Definición breve: una fianza parcial es, normalmente, una entrega incompleta de la fianza legal del alquiler o una confusión con garantías adicionales pactadas. La diferencia puede reclamarse si el contrato, el artículo 36 LAU y la documentación acreditan qué importe era exigible y cuál quedó pendiente.
Este enfoque es especialmente útil para propietarios y arrendadores que quieren saber cuándo cabe reclamar la diferencia, cómo documentarla y qué errores evitar para no debilitar una eventual reclamación extrajudicial o, si llegara el caso, una reclamación de cantidad.
Qué significa realmente una fianza parcial en un alquiler
Cuando se habla de fianza parcial, conviene no dar por hecho que la ley usa ese término como figura jurídica propia. Lo habitual es que el problema se plantee de una de estas formas:
- El arrendatario debía entregar la fianza legal completa al inicio del contrato y solo abonó una parte.
- Las partes pactaron, además de la fianza legal, una o varias garantías adicionales y no se entregó todo lo previsto.

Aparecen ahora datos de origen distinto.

Column: 13073_2017_464_MOESM1_ESM.xlsx-Table_S2-Unnamed_2
Caption: sequenced cancers in The Cancer Genome Atlas (TCGA)) for seven melanoma samples (Additional file **1**)  Supplementary Tables S1–S12. (XLSX 427 kb)
Genes (79): WWTR1, JUND, MBD3, ZC3H8, EGR1, CTCF, HNF4A, ATF3, SMAD3, SIN3A, FOXM1, CBX3, ETS1, BMI1, CDK8, AGO1, EP300, AFF4, RELA, DNMT1, ELL2, GATA3, TAF3, TEAD4, SRF, ZBTB17, BCL3, PBX3, MAX, ARRB1, PAF1, ALKBH3, ZBTB33, RAD21, SIX5, TAF1, MYC, CREB1, KDM5B, FOSL1, TCF12, FOXA2, SP1, FOSL2, TET2, NME1, XBP1, RNF2, SOX9, USF1, FOXA1, ICE2, ELK4, CEBPB, ETV4, YAP1, ICE1, AGO2, ELF1, H2BC21, GABPA, ELL, TCF7L2, EED, TP53, BHLHE40, AR, YY1, E2F6, DAXX, JUN, MECP2, REST, NR3C1, RING1, KMT2D, LMTK3, HSF1, SMCHD1

Column: 13073_2017_464_MOESM1_ESM.xlsx-Table_S3-Table_S3_Cell_type_specific_genes_and_potential_driver_genes
Caption: sequenced cancers in The Cancer Genome Atlas (TCGA)) for seven melanoma samples (Additional file **1**)  Supplementary Tables S1–S12. (XLSX 427 kb)
Genes (1184): PKN1, CDKN1B, ADAM15, SMURF2, MAGEB1, YES1, STIM2, KAT5, CCL21, ZFP28, S100A1, CD40, PRKAA1, EGFR, ERBB3, SIRT1, BAK1, PDCD4, NDN, MRTFB, MRPL28, NT5E, ABCC8, TDG, ALDOA, GADD45A, S100B, PSIP1, MAGEB6, PFKFB3, EDNRB, NCR1, HAS1, KCNH2, RAD51, MAGEH1, THAP5, STAT5B, MLH1, GNA13, PERP, F3, CCR10, CD14, RAB27A, IRAK1, PARP1, ARSL, CSMD1, SOX17, PTGDS, FGFR1, FAT1, IFITM3, ADAM17, HOXD3, CD7, BMP7, SKIL, IFNB1, SOX11, ARF6, ATF6, IL15, ITGB1, ME2, EPHA2, PTAFR, ORAI1, PYCARD, AOC3, POLH, NGFR, TGFBI, NFKB1, CLPTM1, PTK2, LEF1, POSTN, NOTCH1, ADM, GPC3, IL24, ICOSLG, SHH, GNAS, KISS1, MAGEF1, STX17, ANKK1, MMP1, GDF15, SRSF6, CASP4, IL2, PANX1, CASP1, SLC1A5, THBD, ATF3, IFNG, MAGEC1, MAGEC3, LGALS1, SDCBP, SERPINF1, PPP3CB, PLD1, NTN1, POT1, NME1, CCKBR, FCGR2B, STK11, YAP1, JAM3, MYH10, BRMS1, ALDH1A1, CD47, CXCL8, ERCC1, ELP6, HNRNPA2B1, TGM2, DOCK3, ANGPTL1, HTRA2, MARK2, NCK1, CRYBG2, GPR18, MAGEA4, MMACHC, AXIN1, RALGDS, POLN, SERPINE1, THBS1, TNFRSF9, KCNN3, DPP4, ABCG2, IGF2R, BRCA1, ABCB1, VTCN1, CDC42, PAX2, OGG1, DHCR24, RET, ERN1, CDK8, GAB2, MAPK13, GSDMC, MAGEA6, ANGPT2, HLA-G, GJB2, MGAT5, NOTCH4, FTH1, LAMA4, TNFRSF11A, EIF4EBP1, TFAP2A, PTPN11, EHMT2, PIK3CA, NEDD8, NIBAN2, BAD, ADRB3, BCL2, RNASET2, MTAP, ACD, AICDA, CD63, RIGI, CSPG4, MITF, TNFRSF10A, ANXA5, BCAR1, TNF, AGTR1, CXCL9, XRCC1, NQO1, RACGAP1, MMP8, NTF4, ADAM7, HSPB1, LTBP2, CD9, RHOC, GPR143, IRAK4, RAP1GAP, RB1CC1, ID1, IL6ST, KCNH5, DKK1, TNFRSF1B, TFG, E2F1, EFS, ADAM29, IFNAR1, FABP7, NFE2L2, IGF2, GPM6B, DMBT1, MCM2, AIMP1, RHOU, NES, CDH2, NBN, PIN1, TSPAN8, PSMB9, MAVS, ALCAM, TFPI, SP1, TNFSF14, AMFR, NODAL, NTF3, P2RX5, B2M, S100A6, PHGDH, B3GAT1, ABL2, MAGEA9, GSTT1, SQSTM1, TERT, ATP1A1, PSMD9, CDKN2A, IL6, GPNMB, CIP2A, RB1, NFATC2, FN1, P2RX7, MACROH2A1, NR1H2, RPS27, VWA5A, LZTS1, IL23A, SDC4, CXCR1, TRH, CD86, ABCC1, CTSL, MAGEA3, CRH, TRPM1, PNN, NLRP1, ZAR1, DEFB4A, ARMC9, KRAS, L1CAM, UCHL1, CDH3, CDKN2B, LUZP4, TRRAP, FOXO3, XRCC6, F2, SPHK1, TPI1, HDAC6, BMP4, RAB7A, MDM2, BLOC1S4, CTTN, CTNNB1, GSK3B, MED1, ATF2, ABCA12, RASSF1, SKP2, SCNN1D, PDIA3, MAGEA8, H2AX, BAP1, ZFP91, F2R, WNT5A, CKS1B, TP63, PRAMEF1, MAGEA11, RASSF6, HMMR, WWP2, EPOR, CAPZA1, CDH7, SESN2, PEPD, ADGRG1, MSN, ADIPOR1, MICA, DEK, KDR, HLA-E, TRPV1, MSH6, SLC2A3, LTA, MAGEB6B, CCR6, XAGE1B, LGALS9, NPM1, IL1B, PRKCB, PDGFRA, SKI, NRAS, HINT1, HAPLN1, FLT1, PALB2, ABCB8, ATM, GC, ETV1, ITGA2, DST, GNRHR, APAF1, APP, CCL3, ISG15, SATB1, CD99, CASP8, NF1, TBK1, CALR, CCR5, MAP3K7, SPANXC, DEFB103B, PRKCI, MCAM, ODAM, JAK2, PAGE5, PDE5A, VCAM1, FST, KIF5B, CD151, TNFSF11, TGFA, CD80, IL10, ERCC2, DEFB1, TAPBP, TRAPPC1, PTHLH, CXCL1, MMP14, FHL2, SPANXB1, FOXP3, ADORA2A, SLC5A5, CCN1, TCF3, ADAM10, CDK6, SLC67A1, OLIG2, TRA, FANCD2, LDHC, CHI3L1, NR3C1, S100A10, HMGA2, GAS1, WNT3A, COPS5, IL18, SNRPE, NACC1, AGER, EYS, LAMP3, MAGEB3, PMEL, FAS, ARHGEF10L, LCP1, MMP13, HSP90AA1, NUCLEOLIN, DENND2D, LXN, KIDINS220, PMAIP1, TNS4, MELTF, GRM3, PRMT6, DMD, PWWP3B, MIA2, TRIB2, CTSB, HSPH1, CRIPTO, TSPO, AXIN2, NCAPG, RHOA, ULBP2, MAP1LC3A, GDNF, RIN1, RAN, ADRB2, ARL11, HPSE, ALOX12, IDO2, FANCL, TSC2, CXCL12, CCR7, PDCD1, ERBB2, VDR, TERF2IP, MXI1, VEGFA, ITGAX, GHR, XPO1, TAP2, FXYD5, FOXA2, TNFSF10, NOS2, PXN, CTCFL, BAG4, MAP2K2, CCND3, THY1, CADM1, DICER1, NOX4, MKI67, DCT, SLC9A1, FLNA, TYRP1, TFPI2, GLI1, HAVCR2, CD82, RRM2, ITGAM, STAT1, G6PD, ELP5, ICOS, MAGEE2, TBC1D16, MMP19, BARD1, BSG, IGF2BP3, TMSB4X, LGMN, PPP1R15A, ADORA3, MAGEA12, PCNA, PNPT1, LDOC1, CTNNBIP1, TLR2, HMOX1, CHEK2, CDK2, MMP3, MAGEB18, PARK7, MXD1, PHB1, CAPN3, SNAI2, DHODH, CD28, LDHB, TIMP3, SERPINB5, ING4, ID2, PPARA, IFIH1, TXN, EDN3, ARHGEF17, CASP10, PI3, BCL2A1, CXCL10, ITGA4, CYLD, CD274, DLK1, NONO, TTK, BID, TLR3, RASSF10, KIF20A, CCN4, GNAZ, CST6, ERBB4, SNAI1, KITLG, STAT5A, HOXB13, IL19, MGAT3, F10, SOCS3, SYK, PEBP1, MYC, EIF4E, PDPK1, CDH5, NF2, CTBP1, RPL23A, PRDX1, GBA2, INPP4B, DBF4, ILKAP, CCN2, IL1A, GPX1, PLA2G6, EIF2A, TRPA1, DSG2, PDGFC, WT1, MIF, SMARCA4, TNFRSF10C, PXDN, CHD5, MSX2, PIAS4, RRM2B, TOP2A, PRAME, TRPM2, LTBR, SOX2, VWF, IL12A, B4GALNT1, SECTM1, TBX3, CTAG2, GSK3A, MBTPS1, CDH1, GNG10, MAGEA1, RUNX2, TP53, APEX1, PPP6C, FYN, RHOJ, IRS1, IGF1R, LLGL1, IFNA1, EEF2, ITGAV, HLA-A, FOLR1, GSTP1, TACR1, SRGAP2, EPAS1, LRAT, ARRB1, MAGEA2B, CCL20, TNFRSF19, VEGFC, XPC, TJP1, CCL17, PROM1, ENO1, RCC2, IGFBP4, UCN, CD40LG, PPM1D, PLK1, VEGFD, ING1, MAGEA2, GLS, NOG, XPA, CRP, ANTXR1, MAP3K9, MAGEL2, ITGB5, CSK, MAGEB10, IFIT1, TRO, HOXB7, PLXNC1, PRMT5, LAMP1, PTGER1, DKK2, ITGB2, SMARCB1, HAX1, BRAF, EPHB6, IGF2BP1, TFRC, RMI1, INPP5J, CD8A, SLC2A1, DOCK10, GLI2, BAGE, PDCD6, TGFB1, HOXC13, BRCA2, DGKA, RBM3, APBB1IP, CRYAB, VTN, MIB2, MAPK8, CLDN1, PPP1CB, EIF3F, CCR9, GH1, ANXA9, SFN, NGF, TYR, SLC45A2, TK1, ACTN4, RNH1, MIA3, ERCC6, HHAT, ERCC5, AMOT, MX2, CDK4, VPS33A, SUPT7L, GRIN2A, MIA, ASIP, GSTM1, CDC25B, RARB, MAPK14, STIM1, CANX, GLO1, RACK1, SDC1, AXL, NUAK1, CCND1, CYP24A1, CD44, FLACC1, DDX43, GNA11, PBK, PHF19, EDN1, MC1R, NEDD9, DDIT3, FTL, BAGE3, NCK2, COMT, BIRC5, CCL4, MAGEB2, NRCAM, PDE2A, ANXA2, PRKCA, GAB1, NSMCE3, MAGED4B, PRKCE, PAK1, EPO, HAS2, RGS5, APC, MFGE8, AIRE, AKT3, XRCC3, CDK11A, MAP2, KAT2B, WLS, NDUFS6, DDX11, MERTK, SLFN5, SF3B1, ABCA5, TET2, NRP2, GJA1, IL6R, BIN1, PAEP, VCAN, HNRNPK, NAGA, PTEN, ITCH, SCN8A, GNG2, CDK10, MAGEA9B, PRKDC, PAQR3, KLF6, NQO2, SELE, RRM1, GBP5, MMP2, FASLG, CXCR4, WEE1, TIMP1, TLR7, IRF4, IFI30, ESR2, TP73, ERCC4, RAD50, GRM1, IFIT2, HPS6, SOCS1, KLRK1, NOX1, CTSK, FPR2, ZNF654, SRC, HAS3, AKAP12, TOP3A, BAGE4, CAT, RND3, MAGED1, NCOA3, SFPQ, ADAM12, LEP, PIGU, KNL1, CIITA, STAT3, TFAP2C, HMGA1, TRPM8, BMI1, PRDM2, CD163, KIT, KL, BLM, IDH1, MMP16, RAD18, ETS1, ERCC3, MAP2K1, RASEF, EXO1, CNTFR, E2F3, INHBA, GAS6, SMARCA1, DLC1, LAG3, JAK1, LAMC2, SETDB1, SNCA, BCL2L11, MAGEA10, TYMS, MRTFA, OTOR, BIRC7, GNAQ, DNMT3B, LUM, HDAC1, HK2, CCND2, LDHA, TNFRSF10D, IL9, ECM1, SDC2, FGF2, PLEK2, HIF1A, MMP7, EZH2, IFTAP, AIM2, NTSR1, ADAM9, CCL27, CASP3, RPS6KA3, OS9, SMARCA2, NAB2, ELN, TLR4, ITGB3, NTRK2, HLA-DRB1, MAGEB4, CAV1, MBD4, TSG101, PRKAR1A, RUNX3, ANPEP, ADRB1, P2RY1, NLRP3, CCNA1, STAT2, ESR1, YBX1, NR4A2, TMC8, PRKCD, PDK3, BAGE5, BIRC6, DROSHA, TLR9, PAX4, HNRNPD, PGC, SMAD7, MLANA, MDM4, MMP9, LIF, ADAMTS1, LOC100533997, EGLN1, FLI1, IMP3, CXCL3, PLAU, CD34, CLDN11, RAD54L, NR4A1, ATRX, CD226, PRDX2, MTOR, JUN, HES1, GALNT7, FLOT2, HDGF, BMP2, GMPR, HMGB1, ROR1, PTPRD, DDR2, DHX58, FANCC, EGLN2, BCL2L1, IGFBP2, KIR2DL3, ANKRD36B, CDKN1A, CBX7, TRPV4, COL4A1, PLAUR, GAPDH, ING3, CLU, CXCL2, PTTG1, CFL1, FBXW7, XIAP, HOXD9, ABL1, CCL2, NRG1, DNMT1, RAF1, MAGED2, TRIM16, CFLAR, MET, TOP1, MAGEE1, MAGEB17, AKT1, HSPA5, MCL1, PPARG, NFKBIA, FPR1, NRP1, CYP27B1, ITGA3, SSTR2, TAP1, CUX1, CD200, PAX3, DIDO1, TWIST1, MEN1, TNC, APOE, GZMB, ZEB1, UBE2I, FLCN, MAGEB16, CTNND1, IGF1, PPARGC1A, CEACAM1, SERPINA3, BRIP1, PAK2, FLT4, IGFBP3, ERAS, CCNE1, FRZB, ITGA5, JAK3, IDH2, MAP3K14, MAP3K5, ETV4, TBX2, ERRFI1, CASP2, FCRLA, CAMLG, FKBP5, TRB, NID1, FGFR3, HRAS, HYAL2, RECK, MAGEC2, CD36, ABCB5, HSP90B1, LGALS3, MCM3, MS4A1, LAMA5, VIM, ABI1, IFNL1, SERPINB9, WWTR1, IGFBP7, LEPR, PDGFA, SOX10, NTRK1, ILK, ASAH1, KEAP1, GAPDHS, PTGS2, CLPTM1L, PADI6, C1QB, CARM1, FCRL1, MAGEB5, STMN1, PTPA, LRRK2, S100A13, PTCH1, SPARC, ACO1, PGR, CD276, ARHGEF2, NTRK3, POMC, SRF, HGF, CD81, CTNNAL1, P2RY2, PVR, MYO7A, C1GALT1C1, XAF1, CHAF1B, FGFR2, ITGA6, RAC1, GCLC, ERAP1, PIR, NOTCH3, HRH2, SSX4, PTP4A3, CXCR2, HSF1, EGF, SPP1, PIK3CG, EZR, TNFRSF10B, KDM5B, CXCR6, SOX4, PHIP, IRF8, SPRY2, SOX9, DDB2, CHST10, PADI4, PHLPP1, MUTYH, CDH13, KCNK9, FOSL1, DKK3, MAPK1, RAB38, ROBO3, BAX, KDM1A, RAPGEF3, TYRO3, IDO1, TCF7L2, ATG5, CCL25, MME, ADAMTS18, MGMT, AR, RAB8A, CTLA4, EP300, CUL1, FAP, HLA-C, PLXNB1, ERAP2, REST, ACTRT3, ADAMTS4, FOXD3, POU3F2, DRD2, IRF5, EIF1AX, MSH2, ENG, GPI, ICAM1, RGS1, HSPB8, TTC4, WNT3, CEACAM5, RYR2, ARNT, CEP350, RELA, CLEC4C, GNB1, PGF, DUSP6, MAGED4, XRCC5, CNR2, XBP1, CTAG1B, TCF21, CREB1, BAG3, PDPN, RASGRP3, OCA2, ARHGAP35, FTO, ARL6IP5, CASP7, MAPK3, TIMP2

- Existe una redacción confusa del contrato y no está claro qué cantidad corresponde a fianza legal y cuál a otras garantías.
La diferencia no es menor. La fianza legal responde a una exigencia prevista en el artículo 36 LAU. En cambio, las garantías adicionales dependen del pacto contractual y de cómo se haya redactado. Por eso, antes de hablar de impago total o parcial, habrá que valorar la documentación: contrato firmado, resguardo de depósito administrativo si existe, recibos, transferencias, mensajes y cualquier prueba documental del pago.
Ejemplo práctico: en un alquiler de vivienda con renta mensual de 900 euros, el contrato indica una mensualidad como fianza legal y otra mensualidad adicional como garantía complementaria. Si el inquilino entrega solo 900 euros, no necesariamente falta “media fianza” en sentido legal; puede faltar la garantía adicional pactada, o puede haber controversia sobre si llegó a pactarse correctamente.
Qué parte corresponde a la fianza legal y qué puede pactarse como garantía adicional
El artículo 36 LAU establece la fianza en metálico que debe prestarse al celebrar el contrato. Como regla general en arrendamientos urbanos, la ley distingue la cuantía mínima de la fianza según el tipo de arrendamiento. En el caso de vivienda, la referencia habitual es una mensualidad de renta; en usos distintos de vivienda, la cuantía legal puede ser diferente conforme al propio artículo 36.
Ese mismo precepto también permite que las partes pacten garantías adicionales. Ahí entran, por ejemplo, depósitos complementarios, avales, fiadores o cualquier otra cobertura admitida por el marco contractual. Pero es importante no confundir planos:
- La fianza legal es la garantía mínima prevista en la LAU.
- Las garantías adicionales no nacen automáticamente de la ley: requieren pacto y su alcance dependerá de lo acordado.
Desde el punto de vista del Código Civil, el artículo 1255 CC encaja como apoyo para explicar la libertad de pactos, siempre dentro de los límites legales. También puede ser relevante la fuerza obligatoria del contrato cuando una cláusula es clara y ha sido aceptada por ambas partes. Ahora bien, esto no significa que la ley regule expresamente la “fianza parcial”, sino que determinadas consecuencias pueden derivarse del propio contrato si este está bien redactado y existe prueba bastante.
Ejemplo práctico: si el contrato distingue expresamente entre “fianza legal: 1 mensualidad” y “garantía adicional: 2 mensualidades”, y el arrendatario solo abona la primera, la reclamación de la diferencia pendiente puede apoyarse en el pacto contractual. Si, en cambio, el contrato mezcla ambos conceptos en una cláusula confusa, la reclamación puede resultar más discutible.
Cuándo puede el arrendador reclamar la diferencia
El arrendador puede plantearse reclamar la diferencia de fianza cuando existan indicios suficientes de que la cantidad exigible no fue entregada por completo. Pero la viabilidad real dependerá de varios factores:
- Que el importe exigible esté bien identificado: fianza legal, garantía adicional o ambas.
- Que el contrato de arrendamiento refleje con claridad la obligación.
- Que exista prueba documental del pago incompleto o de la diferencia pendiente.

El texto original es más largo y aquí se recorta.